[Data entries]
3. UTP:uridine 5'-phosphotransferase, EC 2.7.1.48
   UTP + Uridine <=> UDP + H+ + UMP  (cytosol)
   Genes: lwa:SAMEA4504053_2051 or stj:SALIVA_0810

4. Rxnqt-4150, EC 3.1.3.5
   UMP + H2O => Phosphate + Uridine  (cytosol)
   Genes: paee:R70331_06225 or seqi:A6J79_08225 or llm:llmg_0192 or bih:BIP78_1623

5. Uridine:Phosphate Alpha-D-Ribosyltransferase, EC 2.4.2.2, 2.4.2.3
   Uridine + Phosphate <=> Uracil + Ribose 1-phosphate  (cytosol)
   Genes: atm:ANT_25940 or spoa:EQM13_03920 or stf:Ssal_00947

6. deoxyuridine:orthophosphate 2-deoxy-D-ribosyltransferase, EC 2.4.2.1, 2.4.2.23, 2.4.2.3
   Deoxyuridine + Phosphate <=> Uracil + deoxyribose-1-phosphate  (cytosol)
   Genes: atm:ANT_25940 or stf:Ssal_01032 or spoa:EQM13_03920 or ssr:SALIVB_0942 or stf:Ssal_00947

7. UMP diphosphorylase, EC 2.4.2.9
   Uracil + PRPP => PPi + H+ + UMP  (cytosol)
   Genes: ssr:SALIVB_0353 or ssr:SALIVB_1567

8. Ump Kinase, EC 2.7.4.14, 2.7.4.22, 2.7.4.4
   ATP + H+ + UMP <=> ADP + UDP  (cytosol)
   Genes: ssr:SALIVB_1120 or ssr:SALIVB_0434

9. ITP:uridine 5'-phosphotransferase, EC 2.7.1.48
   ITP + Uridine <=> H+ + IDP + UMP  (cytosol)
   Genes: lwa:SAMEA4504053_2051 or stj:SALIVA_0810

10. ITP:cytidine 5'-phosphotransferase, EC 2.7.1.48
   ITP + Cytidine <=> CMP + H+ + IDP  (cytosol)
   Genes: lwa:SAMEA4504053_2051 or stj:SALIVA_0810

11. dUTP:uridine 5'-phosphotransferase, EC 2.7.1.48
   Uridine + dUTP <=> H+ + UMP + dUDP  (cytosol)
   Genes: lwa:SAMEA4504053_2051 or stj:SALIVA_0810

12. dGTP:uridine 5'-phosphotransferase, EC 2.7.1.48
   dGTP + Uridine <=> H+ + UMP + dGDP  (cytosol)
   Genes: lwa:SAMEA4504053_2051 or stj:SALIVA_0810

13. GTP:uridine 5'-phosphotransferase, EC 2.7.1.48
   GTP + Uridine <=> GDP + H+ + UMP  (cytosol)
   Genes: lwa:SAMEA4504053_2051 or stj:SALIVA_0810

14. dCTP:uridine 5'-phosphotransferase, EC 2.7.1.48
   Uridine + dCTP <=> H+ + UMP + dCDP  (cytosol)
   Genes: lwa:SAMEA4504053_2051 or stj:SALIVA_0810

15. dTTP:uridine 5'-phosphotransferase, EC 2.7.1.48
   Uridine + TTP <=> H+ + UMP + dTDP  (cytosol)
   Genes: lwa:SAMEA4504053_2051 or stj:SALIVA_0810

16. ATP:uridine 5'-phosphotransferase, EC 2.7.1.48
   ATP + Uridine <=> ADP + H+ + UMP  (cytosol)
   Genes: lwa:SAMEA4504053_2051 or stj:SALIVA_0810

17. dATP:uridine 5'-phosphotransferase, EC 2.7.1.48
   dATP + Uridine <=> H+ + UMP + dADP  (cytosol)
   Genes: lwa:SAMEA4504053_2051 or stj:SALIVA_0810

18. dATP:cytidine 5'-phosphotransferase, EC 2.7.1.48
   dATP + Cytidine <=> CMP + H+ + dADP  (cytosol)
   Genes: lwa:SAMEA4504053_2051 or stj:SALIVA_0810

19. dTTP:cytidine 5'-phosphotransferase, EC 2.7.1.48
   TTP + Cytidine <=> dTDP + CMP + H+  (cytosol)
   Genes: lwa:SAMEA4504053_2051 or stj:SALIVA_0810

20. Dtdp Phosphotransferase, EC 2.7.4.6
   ATP + dTDP <=> ADP + TTP  (cytosol)
   Genes: strs:SSAL8618_05765

21. Thymidylate Kinase, EC 2.7.4.12, 2.7.4.13, 2.7.4.9
   ATP + H+ + dTMP <=> ADP + dTDP  (cytosol)
   Genes: ssr:SALIVB_1598 or seqi:A6J79_05385

22. 2'-Deoxycytidine diphosphate:oxidized-thioredoxin 2'-oxidoreductase, EC 1.17.4.1
   CDP + trdrd <=> dCDP + H2O + trdox  (cytosol)
   Genes: abi:Aboo_1160 or stf:Ssal_01369 or saf:SULAZ_0115 or jpo:G7058_09485 or seqi:A6J79_06865

23. dCDP nucleotidohydrolase, EC 3.6.1.12, 3.6.1.6
   H2O + dCDP => Phosphate + 2 H+ + dCMP  (cytosol)
   Genes: sulf:CAP31_09545

24. Dcmp Aminohydrolase, EC 3.5.4.12
   dCMP + H2O + H+ <=> dUMP + NH3  (cytosol)
   Genes: ssah:HSISS4_01647

25. 5'-Nucleotidase (Dump), EC 3.1.3.5
   H2O + dUMP => Phosphate + Deoxyuridine  (cytosol)
   Genes: paee:R70331_06225 or seqi:A6J79_08225 or llm:llmg_0192 or bih:BIP78_1623

26. Deoxycytidine aminohydrolase, EC 3.5.4.14, 3.5.4.5
   H2O + H+ + Deoxycytidine <=> NH3 + Deoxyuridine  (cytosol)
   Genes: sip:N597_01775 or strs:SSAL8618_06055 or sagp:V193_04415

27. ATP:deoxyuridine 5'-phosphotransferase, EC 2.7.1.21
   ATP + Deoxyuridine <=> ADP + H+ + dUMP  (cytosol)
   Genes: stj:SALIVA_1264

■ Problem description
Reproduce, exactly as they stand in the data above, the lines from the one that holds "18. dATP:cytidine 5'-phosphotransferase, EC" to the one that holds "Genes: ssah:HSISS4_01647", inclusive.

■ Answer to this problem
18. dATP:cytidine 5'-phosphotransferase, EC 2.7.1.48
   dATP + Cytidine <=> CMP + H+ + dADP  (cytosol)
   Genes: lwa:SAMEA4504053_2051 or stj:SALIVA_0810

19. dTTP:cytidine 5'-phosphotransferase, EC 2.7.1.48
   TTP + Cytidine <=> dTDP + CMP + H+  (cytosol)
   Genes: lwa:SAMEA4504053_2051 or stj:SALIVA_0810

20. Dtdp Phosphotransferase, EC 2.7.4.6
   ATP + dTDP <=> ADP + TTP  (cytosol)
   Genes: strs:SSAL8618_05765

21. Thymidylate Kinase, EC 2.7.4.12, 2.7.4.13, 2.7.4.9
   ATP + H+ + dTMP <=> ADP + dTDP  (cytosol)
   Genes: ssr:SALIVB_1598 or seqi:A6J79_05385

22. 2'-Deoxycytidine diphosphate:oxidized-thioredoxin 2'-oxidoreductase, EC 1.17.4.1
   CDP + trdrd <=> dCDP + H2O + trdox  (cytosol)
   Genes: abi:Aboo_1160 or stf:Ssal_01369 or saf:SULAZ_0115 or jpo:G7058_09485 or seqi:A6J79_06865

23. dCDP nucleotidohydrolase, EC 3.6.1.12, 3.6.1.6
   H2O + dCDP => Phosphate + 2 H+ + dCMP  (cytosol)
   Genes: sulf:CAP31_09545

24. Dcmp Aminohydrolase, EC 3.5.4.12
   dCMP + H2O + H+ <=> dUMP + NH3  (cytosol)
   Genes: ssah:HSISS4_01647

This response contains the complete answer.